[Lysine degradation, lysine => saccharopine => acetoacetyl-CoA (module M00032, partly present)]
1) L-Lysine <=> N6-(L-1,3-Dicarboxypropyl)-L-lysine. N6-(L-1,3-Dicarboxypropyl)-L-lysine + NADP+ + H2O <=> L-Lysine + 2-Oxoglutarate + NADPH + H+ (R00716, EC 1.5.1.8). Catalysed by alpha-aminoadipic semialdehyde synthase: LKRSDH (105279439).
2) N6-(L-1,3-Dicarboxypropyl)-L-lysine <=> L-2-Aminoadipate 6-semialdehyde. N6-(L-1,3-Dicarboxypropyl)-L-lysine + NAD+ + H2O <=> L-Glutamate + L-2-Aminoadipate 6-semialdehyde + NADH + H+ (R02313, EC 1.5.1.9). Catalysed by alpha-aminoadipic semialdehyde synthase: LKRSDH.
3) L-2-Aminoadipate 6-semialdehyde <=> L-2-Aminoadipate. L-2-Aminoadipate 6-semialdehyde + NAD+ + H2O <=> L-2-Aminoadipate + NADH + H+ (R03102, EC 1.2.1.31). Catalysed by aldehyde dehydrogenase family 7 member A1: Aldh7A1 (105285166). Alternatively: L-2-Aminoadipate 6-semialdehyde + NADP+ + H2O <=> L-2-Aminoadipate + NADPH + H+ (R03103, EC 1.2.1.31). Catalysed by aldehyde dehydrogenase family 7 member A1: Aldh7A1.
4) L-2-Aminoadipate <=> 2-Oxoadipate. L-2-Aminoadipate + 2-Oxoglutarate <=> 2-Oxoadipate + L-Glutamate (R01939, EC 2.6.1.39). Catalysed by kynurenine/2-aminoadipate aminotransferase: 105276822, 105278388.
5) 2-Oxoadipate + Enzyme N6-(lipoyl)lysine => [Dihydrolipoyllysine-residue succinyltransferase] S-glutaryldihydrolipoyllysine. 2-Oxoadipate + Enzyme N6-(lipoyl)lysine <=> [Dihydrolipoyllysine-residue succinyltransferase] S-glutaryldihydrolipoyllysine + CO2 (R01940, EC 1.2.4.-). Catalysed by 2-oxoadipate dehydrogenase E1 component: 105285114. Alternatively: 2-Oxoadipate + Thiamin diphosphate <=> 4-Carboxy-1-hydroxybutyryl-ThPP + CO2 (R13166, EC 1.2.4.-). Catalysed by 2-oxoadipate dehydrogenase E1 component: 105285114. Then: 4-Carboxy-1-hydroxybutyryl-ThPP + Enzyme N6-(lipoyl)lysine <=> [Dihydrolipoyllysine-residue succinyltransferase] S-glutaryldihydrolipoyllysine + Thiamin diphosphate (R13167, EC 1.2.4.-). Catalysed by 2-oxoadipate dehydrogenase E1 component: 105285114.
6) [Dihydrolipoyllysine-residue succinyltransferase] S-glutaryldihydrolipoyllysine => Glutaryl-CoA. Glutaryl-CoA + Enzyme N6-(dihydrolipoyl)lysine <=> CoA + [Dihydrolipoyllysine-residue succinyltransferase] S-glutaryldihydrolipoyllysine (R02571, EC 2.3.1.61). Catalysed by 2-oxoglutarate dehydrogenase E2 component (dihydrolipoamide succinyltransferase): 105283046.
- Alternative to steps 5-6: 2-Oxoadipate <=> Glutaryl-CoA. 2-Oxoadipate + CoA + NAD+ <=> Glutaryl-CoA + CO2 + NADH + H+ (R01933, EC 1.2.1.-). Catalysed by dihydrolipoyl dehydrogenase: 105274839; 2-oxoglutarate dehydrogenase E2 component (dihydrolipoamide succinyltransferase): 105283046; 2-oxoadipate dehydrogenase E1 component: 105285114.
7) New starting compound: Enzyme N6-(dihydrolipoyl)lysine <=> Enzyme N6-(lipoyl)lysine. Reaction R07618 (105274839), as in step 6 of module M00009.
8) From the product of step 6: Glutaryl-CoA <=> Crotonoyl-CoA. Glutaryl-CoA + Electron-transferring flavoprotein <=> Crotonoyl-CoA + Reduced electron-transferring flavoprotein + CO2 (R02488, EC 1.3.8.6). Catalysed by glutaryl-CoA dehydrogenase: 105288195.
9) Crotonoyl-CoA <=> (S)-3-Hydroxybutanoyl-CoA. Reaction R03026 (Echs1, Mtpalpha), as in step 26 of module M00087.
10) (S)-3-Hydroxybutanoyl-CoA <=> Acetoacetyl-CoA. Reaction R01975. No gene of this genome is placed on this step.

++++

Taking the entries above, restate exactly those lines that fall between the line with "1) L-Lysine <=>" and the line with "4) L-2-Aminoadipate <=>", keeping both of those lines too.

1) L-Lysine <=> N6-(L-1,3-Dicarboxypropyl)-L-lysine. N6-(L-1,3-Dicarboxypropyl)-L-lysine + NADP+ + H2O <=> L-Lysine + 2-Oxoglutarate + NADPH + H+ (R00716, EC 1.5.1.8). Catalysed by alpha-aminoadipic semialdehyde synthase: LKRSDH (105279439).
2) N6-(L-1,3-Dicarboxypropyl)-L-lysine <=> L-2-Aminoadipate 6-semialdehyde. N6-(L-1,3-Dicarboxypropyl)-L-lysine + NAD+ + H2O <=> L-Glutamate + L-2-Aminoadipate 6-semialdehyde + NADH + H+ (R02313, EC 1.5.1.9). Catalysed by alpha-aminoadipic semialdehyde synthase: LKRSDH.
3) L-2-Aminoadipate 6-semialdehyde <=> L-2-Aminoadipate. L-2-Aminoadipate 6-semialdehyde + NAD+ + H2O <=> L-2-Aminoadipate + NADH + H+ (R03102, EC 1.2.1.31). Catalysed by aldehyde dehydrogenase family 7 member A1: Aldh7A1 (105285166). Alternatively: L-2-Aminoadipate 6-semialdehyde + NADP+ + H2O <=> L-2-Aminoadipate + NADPH + H+ (R03103, EC 1.2.1.31). Catalysed by aldehyde dehydrogenase family 7 member A1: Aldh7A1.
4) L-2-Aminoadipate <=> 2-Oxoadipate. L-2-Aminoadipate + 2-Oxoglutarate <=> 2-Oxoadipate + L-Glutamate (R01939, EC 2.6.1.39). Catalysed by kynurenine/2-aminoadipate aminotransferase: 105276822, 105278388.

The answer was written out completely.